Reproduce exactly the lines of the material beneath, from the line that contains "1026. Tetrahydrofolate secretion, periplasmatic" to the line that contains "1034. thiomethyl-sulphoxide-conjugate-acetaminophen diffusion", both included, and no other lines.

INFORMATION PROVIDED |
----

1020. Taurine diffusion extracellular to periplasm (TAURtex)
   Taurine [extracellular space] ⇌ Taurine [periplasm]

1021. taurine transport via ABC system, periplasmatic (TAURabcpp), EC 3.6.3.36
   ATP [cytosol] + H2O [cytosol] + Taurine [periplasm] → ADP [cytosol] + H+ [cytosol] + phosphate [cytosol] + Taurine [cytosol]

1022. Troglitazone Glucuronide diffusion extracellular to periplasm (TGZ_GLCtex)
   Troglitazone Glucuronide [extracellular space] ⇌ Troglitazone Glucuronide [periplasm]

1023. Glucuronate transport in via proton symport Troglitazone Glucuronide, periplasmatic (TGZ_GLCt2pp)
   H+ [periplasm] + Troglitazone Glucuronide [periplasm] → H+ [cytosol] + Troglitazone Glucuronide [cytosol]

1024. beta-glucuronidase reaction product export Troglitazone, periplasmatic (TGZtepp)
   Troglitazone [cytosol] → Troglitazone [periplasm]

1025. Troglitazone diffusion extracellular to periplasm (TGZtex)
   Troglitazone [extracellular space] ⇌ Troglitazone [periplasm]

1026. Tetrahydrofolate secretion, periplasmatic (THFtepp)
   5,6,7,8-Tetrahydrofolate [cytosol] → 5,6,7,8-Tetrahydrofolate [periplasm]

1027. 5,6,7,8-Tetrahydrofolate diffusion extracellular to periplasm (THFtex)
   5,6,7,8-Tetrahydrofolate [extracellular space] ⇌ 5,6,7,8-Tetrahydrofolate [periplasm]

1028. Thiamin diffusion extracellular to periplasm (THMtex)
   Thiamin [extracellular space] ⇌ Thiamin [periplasm]

1029. thiamine transport via ABC system, periplasmatic (THMabcpp)
   ATP [cytosol] + H2O [cytosol] + Thiamin [periplasm] → ADP [cytosol] + H+ [cytosol] + phosphate [cytosol] + Thiamin [cytosol]

1030. Thiamine export via diffusion, periplasmatic (THMtepp)
   Thiamin [cytosol] → Thiamin [periplasm]

1031. L-threonine diffusion extracellular to periplasm (THR_Ltex)
   L-threonine [extracellular space] ⇌ L-threonine [periplasm]

1032. L-threonine reversible transport via proton symport, periplasmatic (THRt2rpp)
   H+ [periplasm] + L-threonine [periplasm] ⇌ H+ [cytosol] + L-threonine [cytosol]

1033. beta-glucuronidase reaction product export thiomethyl-sulphoxide-conjugate-acetaminophen, periplasmatic (THSACMPtepp)
   thiomethyl-sulphoxide-conjugate-acetaminophen [cytosol] → thiomethyl-sulphoxide-conjugate-acetaminophen [periplasm]

1034. thiomethyl-sulphoxide-conjugate-acetaminophen diffusion extracellular to periplasm (THSACMPtex)
   thiomethyl-sulphoxide-conjugate-acetaminophen [extracellular space] ⇌ thiomethyl-sulphoxide-conjugate-acetaminophen [periplasm]

1035. Thymidine diffusion extracellular to periplasm (THYMDtex)
   Thymidine [extracellular space] ⇌ Thymidine [periplasm]

1036. Thymidine Transport in via Proton Symport Reversible, periplasmatic (THMDt2rpp)
   H+ [periplasm] + Thymidine [periplasm] ⇌ H+ [cytosol] + Thymidine [cytosol]

1037. Thymidine Transport in via Sodium Symport, periplasmatic (THMDt4pp)
   Sodium [periplasm] + Thymidine [periplasm] → Sodium [cytosol] + Thymidine [cytosol]

1038. beta-glucuronidase reaction product export Tolfenamic Acid 1A, periplasmatic (TLF_A_1Atepp)
   Tolfenamic Acid 1A [cytosol] → Tolfenamic Acid 1A [periplasm]

1039. Tolfenamic Acid 1A diffusion extracellular to periplasm (TLF_A_1Atex)
   Tolfenamic Acid 1A [extracellular space] ⇌ Tolfenamic Acid 1A [periplasm]

1040. beta-glucuronidase reaction product export Tolfenamic Acid 1B, periplasmatic (TLF_A_1Btepp)
   Tolfenamic Acid 1B [cytosol] → Tolfenamic Acid 1B [periplasm]

1041. Tolfenamic Acid 1B diffusion extracellular to periplasm (TLF_A_1Btex)
   Tolfenamic Acid 1B [extracellular space] ⇌ Tolfenamic Acid 1B [periplasm]

1042. beta-glucuronidase reaction product export Tolfenamic Acid 1X, periplasmatic (TLF_A_1Xtepp)
   Tolfenamic Acid 1X [cytosol] → Tolfenamic Acid 1X [periplasm]

1043. Tolfenamic Acid 1X diffusion extracellular to periplasm (TLF_A_1Xtex)
   Tolfenamic Acid 1X [extracellular space] ⇌ Tolfenamic Acid 1X [periplasm]

1044. beta-glucuronidase reaction product export Tolfenamic Acid 2A, periplasmatic (TLF_A_2Atepp)
   Tolfenamic Acid 2A [cytosol] → Tolfenamic Acid 2A [periplasm]

1045. Tolfenamic Acid 2A diffusion extracellular to periplasm (TLF_A_2Atex)
   Tolfenamic Acid 2A [extracellular space] ⇌ Tolfenamic Acid 2A [periplasm]

1046. beta-glucuronidase reaction product export Tolfenamic Acid 2, periplasmatic (TLF_A_2tepp)
   Tolfenamic Acid 2 [cytosol] → Tolfenamic Acid 2 [periplasm]

1047. Tolfenamic Acid 2 diffusion extracellular to periplasm (TLF_A_2tex)
   Tolfenamic Acid 2 [extracellular space] ⇌ Tolfenamic Acid 2 [periplasm]

1048. beta-glucuronidase reaction product export Tolfenamic Acid 3, periplasmatic (TLF_A_3tepp)
   Tolfenamic Acid 3 [cytosol] → Tolfenamic Acid 3 [periplasm]

1049. Tolfenamic Acid 3 diffusion extracellular to periplasm (TLF_A_3tex)
   Tolfenamic Acid 3 [extracellular space] ⇌ Tolfenamic Acid 3 [periplasm]

1050. beta-glucuronidase reaction product export Tolfenamic Acid 4, periplasmatic (TLF_A_4tepp)
   Tolfenamic Acid 4 [cytosol] → Tolfenamic Acid 4 [periplasm]

1051. Tolfenamic Acid 4 diffusion extracellular to periplasm (TLF_A_4tex)
   Tolfenamic Acid 4 [extracellular space] ⇌ Tolfenamic Acid 4 [periplasm]

1052. N-(2-Hydroxymethyl-3-Chlorophenyl)-Anthranilic Acid  diffusion extracellular to periplasm (TLF_A_M1tex)
   N-(2-Hydroxymethyl-3-Chlorophenyl)-Anthranilic Acid [extracellular space] ⇌ N-(2-Hydroxymethyl-3-Chlorophenyl)-Anthranilic Acid [periplasm]

1053. Glucuronate transport in via proton symport N-(2-Hydroxymethyl-3-Chlorophenyl)-Anthranilic Acid, periplasmatic (TLF_A_M1t2pp)
   H+ [periplasm] + N-(2-Hydroxymethyl-3-Chlorophenyl)-Anthranilic Acid [periplasm] → H+ [cytosol] + N-(2-Hydroxymethyl-3-Chlorophenyl)-Anthranilic Acid [cytosol]

1054. N-(2-Hydroxymethyl-3-Chloro-4-Hydroxyphenyl)-Anthranilic Acid  diffusion extracellular to periplasm (TLF_A_M2tex)
   N-(2-Hydroxymethyl-3-Chloro-4-Hydroxyphenyl)-Anthranilic Acid [extracellular space] ⇌ N-(2-Hydroxymethyl-3-Chloro-4-Hydroxyphenyl)-Anthranilic Acid [periplasm]

1055. Glucuronate transport in via proton symport N-(2-Hydroxymethyl-3-Chloro-4-Hydroxyphenyl)-Anthranilic Acid, periplasmatic (TLF_A_M2t2pp)
   H+ [periplasm] + N-(2-Hydroxymethyl-3-Chloro-4-Hydroxyphenyl)-Anthranilic Acid [periplasm] → H+ [cytosol] + N-(2-Hydroxymethyl-3-Chloro-4-Hydroxyphenyl)-Anthranilic Acid [cytosol]

1056. N-(2-Formyl-3-Chlorophenyl) Anthranilic Acid  diffusion extracellular to periplasm (TLF_A_M3tex)
   N-(2-Formyl-3-Chlorophenyl) Anthranilic Acid [extracellular space] ⇌ N-(2-Formyl-3-Chlorophenyl) Anthranilic Acid [periplasm]

1057. Glucuronate transport in via proton symport N-(2-Formyl-3-Chlorophenyl) Anthranilic Acid, periplasmatic (TLF_A_M3t2pp)
   H+ [periplasm] + N-(2-Formyl-3-Chlorophenyl) Anthranilic Acid [periplasm] → H+ [cytosol] + N-(2-Formyl-3-Chlorophenyl) Anthranilic Acid [cytosol]

1058. Tolfenamic Acid M4A diffusion extracellular to periplasm (TLF_A_M4Atex)
   Tolfenamic Acid M4A [extracellular space] ⇌ Tolfenamic Acid M4A [periplasm]

1059. Glucuronate transport in via proton symport Tolfenamic Acid M4A, periplasmatic (TLF_A_M4At2pp)
   H+ [periplasm] + Tolfenamic Acid M4A [periplasm] → H+ [cytosol] + Tolfenamic Acid M4A [cytosol]

1060. N-(2-Methyl-3- Chloro-4-Hydroxyphenyl)-Anthranilic Acid  diffusion extracellular to periplasm (TLF_A_M4tex)
   N-(2-Methyl-3- Chloro-4-Hydroxyphenyl)-Anthranilic Acid [extracellular space] ⇌ N-(2-Methyl-3- Chloro-4-Hydroxyphenyl)-Anthranilic Acid [periplasm]

1061. Glucuronate transport in via proton symport N-(2-Methyl-3- Chloro-4-Hydroxyphenyl)-Anthranilic Acid, periplasmatic (TLF_A_M4t2pp)
   H+ [periplasm] + N-(2-Methyl-3- Chloro-4-Hydroxyphenyl)-Anthranilic Acid [periplasm] → H+ [cytosol] + N-(2-Methyl-3- Chloro-4-Hydroxyphenyl)-Anthranilic Acid [cytosol]

1062. Tolfenamic Acid M5A diffusion extracellular to periplasm (TLF_A_M5Atex)
   Tolfenamic Acid M5A [extracellular space] ⇌ Tolfenamic Acid M5A [periplasm]

1063. Glucuronate transport in via proton symport Tolfenamic Acid M5A, periplasmatic (TLF_A_M5At2pp)
   H+ [periplasm] + Tolfenamic Acid M5A [periplasm] → H+ [cytosol] + Tolfenamic Acid M5A [cytosol]

1064. Tolfenamic Acid M5B diffusion extracellular to periplasm (TLF_A_M5Btex)
   Tolfenamic Acid M5B [extracellular space] ⇌ Tolfenamic Acid M5B [periplasm]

----

SOLVED EXERCISE |
1026. Tetrahydrofolate secretion, periplasmatic (THFtepp)
   5,6,7,8-Tetrahydrofolate [cytosol] → 5,6,7,8-Tetrahydrofolate [periplasm]

1027. 5,6,7,8-Tetrahydrofolate diffusion extracellular to periplasm (THFtex)
   5,6,7,8-Tetrahydrofolate [extracellular space] ⇌ 5,6,7,8-Tetrahydrofolate [periplasm]

1028. Thiamin diffusion extracellular to periplasm (THMtex)
   Thiamin [extracellular space] ⇌ Thiamin [periplasm]

1029. thiamine transport via ABC system, periplasmatic (THMabcpp)
   ATP [cytosol] + H2O [cytosol] + Thiamin [periplasm] → ADP [cytosol] + H+ [cytosol] + phosphate [cytosol] + Thiamin [cytosol]

1030. Thiamine export via diffusion, periplasmatic (THMtepp)
   Thiamin [cytosol] → Thiamin [periplasm]

1031. L-threonine diffusion extracellular to periplasm (THR_Ltex)
   L-threonine [extracellular space] ⇌ L-threonine [periplasm]

1032. L-threonine reversible transport via proton symport, periplasmatic (THRt2rpp)
   H+ [periplasm] + L-threonine [periplasm] ⇌ H+ [cytosol] + L-threonine [cytosol]

1033. beta-glucuronidase reaction product export thiomethyl-sulphoxide-conjugate-acetaminophen, periplasmatic (THSACMPtepp)
   thiomethyl-sulphoxide-conjugate-acetaminophen [cytosol] → thiomethyl-sulphoxide-conjugate-acetaminophen [periplasm]

1034. thiomethyl-sulphoxide-conjugate-acetaminophen diffusion extracellular to periplasm (THSACMPtex)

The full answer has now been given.